*Instructions to follow:* Go through the entries and copy every line that has the string "factor" in it.

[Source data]
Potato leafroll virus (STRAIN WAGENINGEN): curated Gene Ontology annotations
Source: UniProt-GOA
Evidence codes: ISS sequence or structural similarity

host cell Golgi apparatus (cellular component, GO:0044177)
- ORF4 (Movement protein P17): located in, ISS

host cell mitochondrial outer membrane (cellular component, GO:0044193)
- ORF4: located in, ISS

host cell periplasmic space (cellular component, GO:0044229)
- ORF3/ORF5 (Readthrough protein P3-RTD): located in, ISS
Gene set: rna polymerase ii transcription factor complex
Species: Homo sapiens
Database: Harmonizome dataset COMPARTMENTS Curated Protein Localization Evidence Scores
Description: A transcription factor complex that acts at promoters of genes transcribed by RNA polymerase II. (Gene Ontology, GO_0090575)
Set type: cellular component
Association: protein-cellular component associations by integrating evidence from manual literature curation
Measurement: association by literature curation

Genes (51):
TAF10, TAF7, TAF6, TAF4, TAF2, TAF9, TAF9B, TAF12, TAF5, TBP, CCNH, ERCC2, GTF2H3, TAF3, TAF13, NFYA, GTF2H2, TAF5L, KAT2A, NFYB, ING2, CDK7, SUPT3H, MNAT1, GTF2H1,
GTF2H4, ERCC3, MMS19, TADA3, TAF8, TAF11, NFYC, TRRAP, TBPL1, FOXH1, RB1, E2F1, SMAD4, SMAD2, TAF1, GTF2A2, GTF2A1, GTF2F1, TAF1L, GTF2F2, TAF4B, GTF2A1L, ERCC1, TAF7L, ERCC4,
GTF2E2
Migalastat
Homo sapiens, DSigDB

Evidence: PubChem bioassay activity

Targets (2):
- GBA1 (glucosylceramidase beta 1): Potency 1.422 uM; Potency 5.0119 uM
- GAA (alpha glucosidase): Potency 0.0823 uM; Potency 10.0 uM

*Answer for the task:*
Gene set: rna polymerase ii transcription factor complex
Description: A transcription factor complex that acts at promoters of genes transcribed by RNA polymerase II. (Gene Ontology, GO_0090575)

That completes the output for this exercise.